Estado falhou na sua obrigação de manter seguras as pessoas

A advogada da Associação Humanitária dos Bombeiros Voluntários de Pedrógão Grande disse hoje, no Tribunal Judicial de Leiria, que o Estado falhou na sua obrigação de manter seguras as pessoas nos incêndios naquele concelho, em junho de 2017.

“O Estado falhou, redondamente, na sua obrigação de manter seguros os seus cidadãos. E falhou porque não providenciou pelo ordenamento da floresta, porque não dispôs de meios de combate a incêndio, não apostou na formação e profissionalização do corpo de bombeiros, não assegurou a divulgação de medidas de autoproteção”, afirmou Andreia Teixeira de Sousa, nas alegações finais do julgamento para determinar eventuais responsabilidades criminais nos incêndios de Pedrógão Grande.

A associação humanitária é visada em pedidos de indemnização civil de cerca de 560 mil euros por dois centros hospitalares. A quantia peticionada é, igualmente, pedida a outros demandados, incluindo arguidos, sendo que, na eventualidade de condenação, a responsabilidade é solidária.

Depois de expressar pesar em nome da associação às vítimas destes incêndios, Andreia Teixeira de Sousa dirigiu-se aos arguidos, em particular ao comandante da corporação, Augusto Arnaut, que “há mais de 20 anos faz parte, sempre a título voluntário, do Quadro de Comando” da associação, “10 dos quais na qualidade de comandante”, cargo “sempre exercido de forma exemplar”.

“(…) Não pode esta associação deixar de associar-se a um profundo sentimento de injustiça por estar a ser-lhe assacada a responsabilidade criminal pelo homicídio negligente de 63 pessoas e ofensas à integridade física agravada de outras 44 pessoas”, declarou.

De seguida, a causídica foi à origem da expressão popular “sem pés nem cabeça”, na forma abreviada, e “sem pés nem cabeça ou coração”, na sua plenitude, para concretizar que esta última “ajusta-se perfeitamente” à acusação e decisão instrutória do processo.

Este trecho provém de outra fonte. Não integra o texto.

Gut microbiome atlas model msp_1253: genome-scale metabolic model of unclassified Clostridiales 2 (metagenomic species pangenome msp_1253)
An automatically built model of a metagenomic species pangenome from the Human Gut Microbiome Atlas. It has no gene rules.

The model has 1129 reactions, 1167 metabolites and 0 genes. Metabolites by compartment: cytosol 1039, boundary 127, extracellularC 1.
The model file names no subsystems; reactions are grouped by the subsystem or pathway that their identifiers have in BiGG, VMH, KEGG or MetaCyc.

Subsystems (reactions, genes):
- Reactions with no subsystem: 345, 0
- Transport: 138, 0
- Exchange and demand reactions: 120, 0
- Purine metabolism: 47, 0
- Pyrimidine metabolism: 36, 0
- Fatty acid biosynthesis: 31, 0
- Cysteine and methionine metabolism: 29, 0
- Glycolysis / Gluconeogenesis: 18, 0
- Aminoacyl-tRNA biosynthesis: 17, 0
- Starch and sucrose metabolism: 16, 0
- Amino sugar and nucleotide sugar metabolism: 13, 0
- Phenylalanine, tyrosine and tryptophan biosynthesis: 12, 0
- Nicotinate and nicotinamide metabolism: 11, 0
- Glycerophospholipid metabolism: 11, 0
- Porphyrin and chlorophyll metabolism: 10, 0
- Thiamine metabolism: 10, 0
- Arginine and proline metabolism: 10, 0
- Ubiquinone and other terpenoid-quinone biosynthesis: 10, 0
- Terpenoid backbone biosynthesis: 10, 0
- Lysine biosynthesis: 9, 0
- Alanine, aspartate and glutamate metabolism: 8, 0
- Pyruvate metabolism: 8, 0
- Glycine, serine and threonine metabolism: 8, 0
- Glycerolipid metabolism: 8, 0
- Tyrosine metabolism: 8, 0
- Steroid hormone biosynthesis: 8, 0
- Peptidoglycan biosynthesis: 8, 0
- Pantothenate and CoA biosynthesis: 7, 0
- One carbon pool by folate: 7, 0
- Drug metabolism - other enzymes: 7, 0
- Propanoate metabolism: 6, 0
- Benzoate degradation: 6, 0
- Phenylalanine metabolism: 5, 0
- Glyoxylate and dicarboxylate metabolism: 5, 0
- Pentose phosphate pathway: 5, 0
- Butanoate metabolism: 5, 0
- Sphingolipid metabolism: 5, 0
- Nitrogen metabolism: 4, 0
- Riboflavin metabolism: 4, 0
- Galactose metabolism: 4, 0
- Tryptophan metabolism: 4, 0
- Taurine and hypotaurine metabolism: 3, 0
- D-Glutamine and D-glutamate metabolism: 3, 0
- Streptomycin biosynthesis: 3, 0
- Citrate cycle (TCA cycle): 3, 0
- Glutathione metabolism: 3, 0
- Sulfur metabolism: 3, 0
- Cyanoamino acid metabolism: 3, 0
- Fructose and mannose metabolism: 3, 0
- Inositol phosphate metabolism: 3, 0
- Fatty Acid Degradation: 3, 0
- Lipopolysaccharide biosynthesis: 3, 0
- alpha-Linolenic acid metabolism: 3, 0
- Nitrotoluene degradation: 3, 0
- D-Alanine metabolism: 2, 0
- Synthesis and degradation of ketone bodies: 2, 0
- Methane metabolism: 2, 0
- Carbon fixation in photosynthetic organisms: 2, 0
- Biotin metabolism: 2, 0
- Aminobenzoate degradation: 2, 0
- Phenylpropanoid biosynthesis: 2, 0
- Butirosin and neomycin biosynthesis: 2, 0
- Naphthalene degradation: 2, 0
- Chloroalkane and chloroalkene degradation: 2, 0
- (aminomethyl)phosphonate degradation: 1, 0
- Vitamin B6 metabolism: 1, 0
- pyruvate fermentation to acetate and lactate I: 1, 0
- TCA cycle IV (2-oxoglutarate decarboxylase): 1, 0
- superoxide radicals degradation: 1, 0
- Pentose and glucuronate interconversions: 1, 0
- S-methyl-5-thio-alpha-D-ribose 1-phosphate degradation II: 1, 0
- guaiacol biosynthesis: 1, 0
- glycerol degradation V: 1, 0
- Toluene degradation: 1, 0
- sedoheptulose bisphosphate bypass: 1, 0
- L-lysine biosynthesis I: 1, 0
- Lysine degradation: 1, 0
- C5-Branched dibasic acid metabolism: 1, 0
- Histidine metabolism: 1, 0
- methylglyoxal degradation VI: 1, 0
- D-Arginine and D-ornithine metabolism: 1, 0
- Selenocompound metabolism: 1, 0
- lactose degradation II: 1, 0
- Chlorocyclohexane and chlorobenzene degradation: 1, 0
- Styrene degradation: 1, 0
- Biosynthesis of ansamycins: 1, 0
- long-chain fatty acid activation: 1, 0
- N-Glycan biosynthesis: 1, 0
- Ether lipid metabolism: 1, 0
- Penicillin and cephalosporin biosynthesis: 1, 0
- UREA CYCLE: 1, 0
- vancomycin resistance I: 1, 0
- Ascorbate and aldarate metabolism: 1, 0
- Biosynthesis of unsaturated fatty acids: 1, 0
- enterobacterial common antigen biosynthesis: 1, 0
- superpathway of fatty acid biosynthesis II (plant): 1, 0
- superpathway of phospholipid biosynthesis I (bacteria): 1, 0
- Lipoic acid metabolism: 1, 0
- sulfide oxidation III (persulfide dioxygenase): 1, 0
- ATP biosynthesis: 1, 0
- L-leucine degradation I: 1, 0

Biomass reaction Biomass_Bacteria: 54.613 H2O + 59.98 ATP + 0.001787 NAD + 4.5e-05 NADH + 0.000335 NADPH + 0.000112 NADP + 0.000168 CoA + 0.01128 NH3 + 0.000223 FAD + 0.000223 Pyridoxal phosphate + 0.000223 S-Adenosyl-L-methionine + 0.000279 Acetyl-CoA + 0.2557 L-Glutamate + 0.000223 Heme + 0.003008 Mn2+ + 0.5953 Glycine + 0.003008 Zn2+ + 0.4991 L-Alanine + 0.2091 GTP + 0.3334 L-Lysine + 0.2342 L-Aspartate + 0.000223 GSH + 0.00376 Sulfate + 0.2874 L-Arginine + 0.1298 CTP + 0.2557 L-Glutamine + 0.2097 L-Serine + 0.000223 TPP + 0.003008 Cu2+ + 0.1493 L-Methionine + 0.1401 UTP + 0.004512 Ca2+ + 0.05523 L-Tryptophan + 0.18 L-Phenylalanine + 0.134 L-Tyrosine + 3.1e-05 Malonyl-CoA + 9.8e-05 Succinyl-CoA + 0.08899 L-Cysteine + 0.000223 Tetrahydrofolate + 0.004512 Cl- + 0.4378 L-Leucine + 0.02481 dATP + 0.03327 Putrescine + 0.0921 L-Histidine + 0.000223 5-10-Methylenetetrahydrofolate + 0.2148 L-Proline + 0.2342 L-Asparagine + 0.003008 Co2+ + 0.4119 L-Valine + 0.2465 L-Threonine + 0.000223 10-Formyltetrahydrofolate + 0.000223 Chorismate + 0.000223 Riboflavin + 0.02561 dGTP + 0.007519 Mg + 0.006744 Spermidine + 0.2823 L-Isoleucine + 0.000223 5-Methyltetrahydrofolate + 0.02561 dCTP + 0.02481 TTP + 0.000223 Siroheme + 5.5e-05 Bactoprenyl diphosphate + 0.006767 Fe2+ + 0.006767 fe3 + 0.001345 two linked disacharide tripeptide murein units (uncrosslinked, middle of chain) + 0.000605 two disacharide linked murein units, tripeptide crosslinked tetrapeptide (A2pm->D-ala) (middle of chain) + 0.005381 two linked disacharide tetrapeptide murein units (uncrosslinked, middle of chain) + 0.005448 two disacharide linked murein units, tetrapeptide corsslinked tetrapeptide (A2pm->D-ala) (middle of chain) + 0.000673 three disacharide linked murein units (tetrapeptide crosslinked tetrapeptide (A2pm->D-ala) & tetrapeptide corsslinked tetrapeptide (A2pm->D-ala)) (middle of chain) => 59.81 ADP + 58.8062 Phosphate + 0.7498 PPi + 59.81 H+ + Biomass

“Sem pés nem cabeça porque (…) toda a prova produzida nos permite concluir que o sr. comandante não omitiu, no exercício das suas funções, qualquer dever a que estivesse adstrito. Antes, fez tudo quanto lhe era exigível, razoável e possível fazer”, sustentou, para lembrar que em 17 de junho de 2017 “se conjugaram uma série de fatores” sem que qualquer dos arguidos “pudesse ter a possibilidade de fazer o que quer que fosse para o evitar”.

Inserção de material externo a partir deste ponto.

Multi-process regulation > Rop-GTPase regulatory system > RopGEF guanine nucleotide exchange factor activities > exchange factor (SWAP70)
Digitaria exilis, MapMan bin assignment (PLAZA 5.0)

Identifier: 27.4.3.3
Parent terms: is a Multi-process regulation > Rop-GTPase regulatory system > RopGEF guanine nucleotide exchange factor activities

Genes assigned to this bin (1):
- Dexi9B01G0014410
3,4-dihydroxybenzoate biosynthesis in Brevibacterium yomogidense

Class: Aromatic compound metabolism. Proteins placed by automatic annotation (unreviewed entries).

Sub-pathway: 3,4-dihydroxybenzoate from 3-dehydroquinate
Step 2 of 2: 3-dehydroshikimate dehydratase (EC 4.2.1.118). Genes: FM105_02530 (A0A1X6X0Z8)
  3-dehydroshikimate = 3,4-dihydroxybenzoate + H2O [RHEA:24848]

A causídica elencou uma série de elementos que considera provados em julgamento, incluindo que as excecionais condições meteorológicas no país ou o caráter imprevisível do incêndio.

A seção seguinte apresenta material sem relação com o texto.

Organism: Pyrus bretschneideri
Source: PlantRegMap
Method: promoter scan with the factor's binding motif, no further support

Genes with the motif in their promoter (61):
Pbr000650.1, Pbr000872.1, Pbr001296.1, Pbr001686.1, Pbr003574.1, Pbr003614.1, Pbr003873.1, Pbr006474.1, Pbr006803.1, Pbr007316.1, Pbr007398.1, Pbr009024.1, Pbr009580.1, Pbr010040.2, Pbr011476.2, Pbr011660.1, Pbr014063.15, Pbr014329.2, Pbr015231.1, Pbr015422.1, Pbr015906.1, Pbr015975.1, Pbr016402.1, Pbr016819.1, Pbr017214.1,
Pbr017983.1, Pbr017987.1, Pbr018190.1, Pbr018457.1, Pbr018975.1, Pbr021880.1, Pbr021970.1, Pbr022357.1, Pbr023540.3, Pbr024373.2, Pbr025263.1, Pbr025762.1, Pbr026677.1, Pbr026952.1, Pbr027927.1, Pbr029235.1, Pbr032381.1, Pbr032693.1, Pbr033132.1, Pbr034016.1, Pbr034360.1, Pbr034655.1, Pbr035378.1, Pbr035613.1, Pbr036252.1,
Pbr037476.1, Pbr038192.1, Pbr038604.1, Pbr039731.1, Pbr041356.1, Pbr041612.1, Pbr041773.1, Pbr041948.1, Pbr042056.1, Pbr042486.1, Pbr042713.1

Regulon: Pbr023119.1 targets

Segundo Andreia Teixeira de Sousa, não podem ser os bombeiros, as associações humanitárias e o comandante “a válvula de escape de um sistema consabidamente falido, adiado e fustigado por sucessivas reformas que, em sucessivos anos, ficam por implementar”.

A advogada adiantou que o comandante Augusto Arnaut é funcionário da Câmara de Pedrógão Grande deslocado ao serviço da corporação, pelo que “não é possível, por esta via, a imputação do facto lesivo à demandada [associação humanitária]”.

Quanto à associação, “não tem autonomia para definir as suas áreas, meios e formas de atuação, regulamento interno e homologação dos quadros de pessoal, dependendo, para tal, diretamente da Autoridade Nacional de Emergência e Proteção Civil, um serviço central, da administração direta do Estado”.

Por outro lado, no município não existe outra corporação, pelo que “a responsabilidade de atuação prioritária e comando para a extinção de incêndios que deflagrem no concelho de Pedrógão Grande pertence-lhe”, mas esta tarefa cabe ao Estado, embora delegada, neste caso, aos bombeiros.

“Nesta confluência, a responsabilidade civil por qualquer facto ilícito e danoso só pode ser, aqui, assacada ao Estado”, acrescentou a advogada, assinalando, “pelo simbolismo que representa o ato e bem assim o momento em que foi praticado”, que o Ministério da Administração Interna, por despacho de sexta-feira, concedeu à associação “a Medalha de Mérito de Proteção e Socorro, no grau prata e distintivo azul”, pelo seu “exemplar percurso” ao serviço da comunidade e da proteção e socorro de populações.

As alegações prosseguem na quarta-feira.